Pick the lines holding the string "Plasma" out of the records and copy them.

Entries taken from a collection

━━━━━━━━━━━━━━━━━━━━━━━━━━━━━━

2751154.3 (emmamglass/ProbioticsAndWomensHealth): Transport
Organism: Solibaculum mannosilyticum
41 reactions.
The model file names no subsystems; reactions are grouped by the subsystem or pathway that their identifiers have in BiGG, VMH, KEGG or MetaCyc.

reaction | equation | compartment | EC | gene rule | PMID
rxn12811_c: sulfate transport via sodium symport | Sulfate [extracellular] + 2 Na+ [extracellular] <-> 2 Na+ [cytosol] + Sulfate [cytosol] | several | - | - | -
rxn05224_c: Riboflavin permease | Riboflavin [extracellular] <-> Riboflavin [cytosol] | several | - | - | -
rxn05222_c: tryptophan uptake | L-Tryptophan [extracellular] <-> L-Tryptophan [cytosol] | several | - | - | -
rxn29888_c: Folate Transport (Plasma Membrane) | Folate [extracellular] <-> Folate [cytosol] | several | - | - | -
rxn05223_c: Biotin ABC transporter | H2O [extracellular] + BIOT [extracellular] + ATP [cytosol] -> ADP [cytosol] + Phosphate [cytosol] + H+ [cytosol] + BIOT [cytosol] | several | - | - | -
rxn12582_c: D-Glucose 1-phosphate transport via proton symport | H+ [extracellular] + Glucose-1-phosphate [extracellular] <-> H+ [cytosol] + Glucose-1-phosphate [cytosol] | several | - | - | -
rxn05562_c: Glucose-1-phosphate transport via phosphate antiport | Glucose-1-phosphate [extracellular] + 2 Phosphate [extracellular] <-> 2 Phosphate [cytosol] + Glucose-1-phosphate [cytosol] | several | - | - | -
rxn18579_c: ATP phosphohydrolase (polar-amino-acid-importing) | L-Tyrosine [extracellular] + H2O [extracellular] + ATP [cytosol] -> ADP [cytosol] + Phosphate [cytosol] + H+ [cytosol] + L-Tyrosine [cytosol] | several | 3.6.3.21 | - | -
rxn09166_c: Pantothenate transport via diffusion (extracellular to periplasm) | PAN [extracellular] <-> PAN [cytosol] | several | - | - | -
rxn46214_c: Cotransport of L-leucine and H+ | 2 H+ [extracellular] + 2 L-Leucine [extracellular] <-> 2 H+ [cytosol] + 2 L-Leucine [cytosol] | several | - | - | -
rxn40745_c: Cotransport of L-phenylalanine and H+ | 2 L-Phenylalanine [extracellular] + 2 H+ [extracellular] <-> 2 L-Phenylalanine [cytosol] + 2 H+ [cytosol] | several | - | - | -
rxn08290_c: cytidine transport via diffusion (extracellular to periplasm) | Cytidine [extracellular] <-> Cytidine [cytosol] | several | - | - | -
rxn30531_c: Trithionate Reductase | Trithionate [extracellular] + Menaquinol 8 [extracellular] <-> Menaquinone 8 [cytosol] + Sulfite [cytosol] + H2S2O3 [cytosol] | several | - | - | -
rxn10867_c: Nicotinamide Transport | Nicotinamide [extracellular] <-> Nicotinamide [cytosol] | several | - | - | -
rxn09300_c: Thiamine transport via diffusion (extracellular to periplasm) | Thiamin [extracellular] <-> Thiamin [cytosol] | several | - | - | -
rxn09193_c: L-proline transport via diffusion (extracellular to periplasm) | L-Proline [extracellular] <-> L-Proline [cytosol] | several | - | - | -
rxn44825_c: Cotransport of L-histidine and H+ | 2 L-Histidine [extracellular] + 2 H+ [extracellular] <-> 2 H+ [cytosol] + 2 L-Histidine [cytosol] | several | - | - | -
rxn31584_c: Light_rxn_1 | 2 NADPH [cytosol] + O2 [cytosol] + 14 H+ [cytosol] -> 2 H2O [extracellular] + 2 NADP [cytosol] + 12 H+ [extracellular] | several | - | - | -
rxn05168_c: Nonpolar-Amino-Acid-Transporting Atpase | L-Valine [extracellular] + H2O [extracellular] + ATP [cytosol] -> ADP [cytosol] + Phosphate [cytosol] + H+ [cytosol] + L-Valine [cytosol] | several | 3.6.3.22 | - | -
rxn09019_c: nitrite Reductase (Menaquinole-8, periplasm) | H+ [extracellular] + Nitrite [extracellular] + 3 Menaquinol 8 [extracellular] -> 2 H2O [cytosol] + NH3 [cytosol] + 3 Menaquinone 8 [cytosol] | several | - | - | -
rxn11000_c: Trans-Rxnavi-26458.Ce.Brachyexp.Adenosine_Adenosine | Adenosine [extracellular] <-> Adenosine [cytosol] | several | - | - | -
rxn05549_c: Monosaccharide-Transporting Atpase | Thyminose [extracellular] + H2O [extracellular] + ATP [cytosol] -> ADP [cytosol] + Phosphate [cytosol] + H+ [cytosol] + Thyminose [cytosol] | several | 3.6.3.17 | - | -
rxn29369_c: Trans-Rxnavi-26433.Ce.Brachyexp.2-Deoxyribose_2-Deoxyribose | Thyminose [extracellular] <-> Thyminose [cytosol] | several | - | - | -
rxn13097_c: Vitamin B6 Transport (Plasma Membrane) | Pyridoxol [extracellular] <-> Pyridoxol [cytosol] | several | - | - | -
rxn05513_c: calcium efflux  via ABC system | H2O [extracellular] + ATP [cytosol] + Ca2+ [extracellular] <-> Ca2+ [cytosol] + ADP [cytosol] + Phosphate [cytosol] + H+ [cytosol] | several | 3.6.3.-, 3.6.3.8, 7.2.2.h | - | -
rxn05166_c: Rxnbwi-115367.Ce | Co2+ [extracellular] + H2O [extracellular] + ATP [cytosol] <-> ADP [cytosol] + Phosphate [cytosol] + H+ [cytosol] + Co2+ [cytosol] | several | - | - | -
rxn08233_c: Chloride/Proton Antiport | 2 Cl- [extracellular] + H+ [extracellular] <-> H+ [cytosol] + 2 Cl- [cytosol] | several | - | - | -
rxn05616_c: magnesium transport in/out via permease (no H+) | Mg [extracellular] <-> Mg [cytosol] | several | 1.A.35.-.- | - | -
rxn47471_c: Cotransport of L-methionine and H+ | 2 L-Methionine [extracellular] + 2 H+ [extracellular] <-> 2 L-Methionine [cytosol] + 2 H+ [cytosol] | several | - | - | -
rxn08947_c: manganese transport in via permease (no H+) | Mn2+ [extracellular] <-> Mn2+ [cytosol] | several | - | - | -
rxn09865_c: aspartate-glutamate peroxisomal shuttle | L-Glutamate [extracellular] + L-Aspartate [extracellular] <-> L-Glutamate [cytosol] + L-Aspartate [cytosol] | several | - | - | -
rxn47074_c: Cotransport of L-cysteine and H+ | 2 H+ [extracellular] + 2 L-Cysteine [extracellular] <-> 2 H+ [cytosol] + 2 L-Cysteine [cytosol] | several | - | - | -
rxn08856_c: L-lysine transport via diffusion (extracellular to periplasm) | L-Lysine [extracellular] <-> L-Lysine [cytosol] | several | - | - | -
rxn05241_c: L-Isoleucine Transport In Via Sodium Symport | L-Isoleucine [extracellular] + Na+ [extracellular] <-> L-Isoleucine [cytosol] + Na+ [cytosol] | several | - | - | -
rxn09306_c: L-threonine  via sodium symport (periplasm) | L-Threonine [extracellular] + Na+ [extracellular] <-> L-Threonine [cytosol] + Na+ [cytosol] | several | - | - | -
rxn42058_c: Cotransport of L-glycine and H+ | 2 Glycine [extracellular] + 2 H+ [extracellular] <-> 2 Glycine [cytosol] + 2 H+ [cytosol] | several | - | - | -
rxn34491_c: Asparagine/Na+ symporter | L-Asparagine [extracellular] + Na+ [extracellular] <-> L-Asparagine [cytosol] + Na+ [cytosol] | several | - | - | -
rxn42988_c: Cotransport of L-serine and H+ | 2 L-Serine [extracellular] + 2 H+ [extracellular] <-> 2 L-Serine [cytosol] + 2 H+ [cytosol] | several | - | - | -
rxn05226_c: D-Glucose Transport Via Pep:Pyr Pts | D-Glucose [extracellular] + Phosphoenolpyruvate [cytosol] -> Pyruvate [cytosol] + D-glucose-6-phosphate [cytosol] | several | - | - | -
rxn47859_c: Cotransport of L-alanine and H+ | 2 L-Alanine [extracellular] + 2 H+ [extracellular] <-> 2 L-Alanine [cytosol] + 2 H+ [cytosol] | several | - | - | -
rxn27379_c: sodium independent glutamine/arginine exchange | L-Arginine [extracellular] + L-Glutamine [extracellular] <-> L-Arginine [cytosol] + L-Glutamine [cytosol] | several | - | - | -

━━━━━━━━━━━━━━━━━━━━━━━━━━━━━━

Response area
rxn29888_c: Folate Transport (Plasma Membrane) | Folate [extracellular] <-> Folate [cytosol] | several | - | - | -
rxn13097_c: Vitamin B6 Transport (Plasma Membrane) | Pyridoxol [extracellular] <-> Pyridoxol [cytosol] | several | - | - | -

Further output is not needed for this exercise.